• **Your goal**
Would you return, word for word, the lines of the data below from the line with "Organism: Salibacter halophilus." through the line with "Organism: Shewanella aestuarii.", and no others?

• **Data for this task**
"""
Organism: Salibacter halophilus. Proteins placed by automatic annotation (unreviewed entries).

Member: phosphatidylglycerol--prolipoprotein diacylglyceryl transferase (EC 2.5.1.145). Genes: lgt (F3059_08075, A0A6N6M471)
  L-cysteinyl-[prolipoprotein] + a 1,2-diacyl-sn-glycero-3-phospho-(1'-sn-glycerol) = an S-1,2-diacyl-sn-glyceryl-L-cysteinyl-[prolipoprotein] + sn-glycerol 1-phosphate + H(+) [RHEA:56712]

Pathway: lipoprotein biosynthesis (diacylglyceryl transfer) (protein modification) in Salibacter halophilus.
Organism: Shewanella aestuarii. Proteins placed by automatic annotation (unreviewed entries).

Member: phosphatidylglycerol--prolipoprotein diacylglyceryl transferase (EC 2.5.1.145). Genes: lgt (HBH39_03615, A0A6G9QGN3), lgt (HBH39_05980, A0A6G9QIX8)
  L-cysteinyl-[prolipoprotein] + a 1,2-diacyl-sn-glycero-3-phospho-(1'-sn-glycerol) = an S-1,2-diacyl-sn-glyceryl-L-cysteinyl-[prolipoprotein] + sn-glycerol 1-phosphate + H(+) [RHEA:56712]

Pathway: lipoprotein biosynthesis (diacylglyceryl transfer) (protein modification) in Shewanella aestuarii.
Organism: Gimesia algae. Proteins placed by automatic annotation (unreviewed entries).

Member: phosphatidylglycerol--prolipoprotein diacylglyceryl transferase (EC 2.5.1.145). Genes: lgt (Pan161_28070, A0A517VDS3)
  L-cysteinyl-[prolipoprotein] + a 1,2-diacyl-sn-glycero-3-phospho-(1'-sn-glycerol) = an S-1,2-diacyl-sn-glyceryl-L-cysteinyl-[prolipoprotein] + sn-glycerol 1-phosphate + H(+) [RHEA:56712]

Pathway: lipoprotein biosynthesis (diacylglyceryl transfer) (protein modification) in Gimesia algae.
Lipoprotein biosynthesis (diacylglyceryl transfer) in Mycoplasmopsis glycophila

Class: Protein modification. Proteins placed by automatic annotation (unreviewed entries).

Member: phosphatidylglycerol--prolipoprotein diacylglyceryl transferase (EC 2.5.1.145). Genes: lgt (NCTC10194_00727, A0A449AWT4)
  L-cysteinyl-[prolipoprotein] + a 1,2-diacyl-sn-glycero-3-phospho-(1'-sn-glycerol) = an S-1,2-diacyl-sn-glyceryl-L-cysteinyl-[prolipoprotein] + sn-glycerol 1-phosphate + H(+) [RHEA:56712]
"""
"""
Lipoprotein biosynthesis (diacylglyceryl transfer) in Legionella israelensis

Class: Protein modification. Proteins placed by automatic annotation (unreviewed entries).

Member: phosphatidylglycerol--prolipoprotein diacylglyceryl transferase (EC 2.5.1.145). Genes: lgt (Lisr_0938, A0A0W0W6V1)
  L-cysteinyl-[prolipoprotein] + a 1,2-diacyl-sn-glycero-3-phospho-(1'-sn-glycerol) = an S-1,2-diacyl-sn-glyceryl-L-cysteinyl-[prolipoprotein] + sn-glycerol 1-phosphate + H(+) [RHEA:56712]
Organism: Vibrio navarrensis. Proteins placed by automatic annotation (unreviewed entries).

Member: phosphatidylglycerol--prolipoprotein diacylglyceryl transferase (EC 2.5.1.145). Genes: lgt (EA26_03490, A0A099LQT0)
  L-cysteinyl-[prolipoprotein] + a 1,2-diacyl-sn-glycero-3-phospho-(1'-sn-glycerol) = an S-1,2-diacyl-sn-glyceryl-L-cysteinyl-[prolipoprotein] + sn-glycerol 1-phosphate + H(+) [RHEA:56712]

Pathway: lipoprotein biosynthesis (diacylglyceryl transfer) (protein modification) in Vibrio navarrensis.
"""
"""
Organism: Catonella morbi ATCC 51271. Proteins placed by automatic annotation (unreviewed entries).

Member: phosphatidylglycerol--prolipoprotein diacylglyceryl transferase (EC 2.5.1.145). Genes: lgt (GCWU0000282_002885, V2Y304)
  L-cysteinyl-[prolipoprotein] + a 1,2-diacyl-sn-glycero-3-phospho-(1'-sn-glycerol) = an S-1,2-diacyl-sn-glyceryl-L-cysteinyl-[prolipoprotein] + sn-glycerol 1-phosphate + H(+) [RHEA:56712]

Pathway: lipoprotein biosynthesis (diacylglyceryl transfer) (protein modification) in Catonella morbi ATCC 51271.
"""
• **Output for this exercise**
Organism: Salibacter halophilus. Proteins placed by automatic annotation (unreviewed entries).

Member: phosphatidylglycerol--prolipoprotein diacylglyceryl transferase (EC 2.5.1.145). Genes: lgt (F3059_08075, A0A6N6M471)
  L-cysteinyl-[prolipoprotein] + a 1,2-diacyl-sn-glycero-3-phospho-(1'-sn-glycerol) = an S-1,2-diacyl-sn-glyceryl-L-cysteinyl-[prolipoprotein] + sn-glycerol 1-phosphate + H(+) [RHEA:56712]

Pathway: lipoprotein biosynthesis (diacylglyceryl transfer) (protein modification) in Salibacter halophilus.
Organism: Shewanella aestuarii. Proteins placed by automatic annotation (unreviewed entries).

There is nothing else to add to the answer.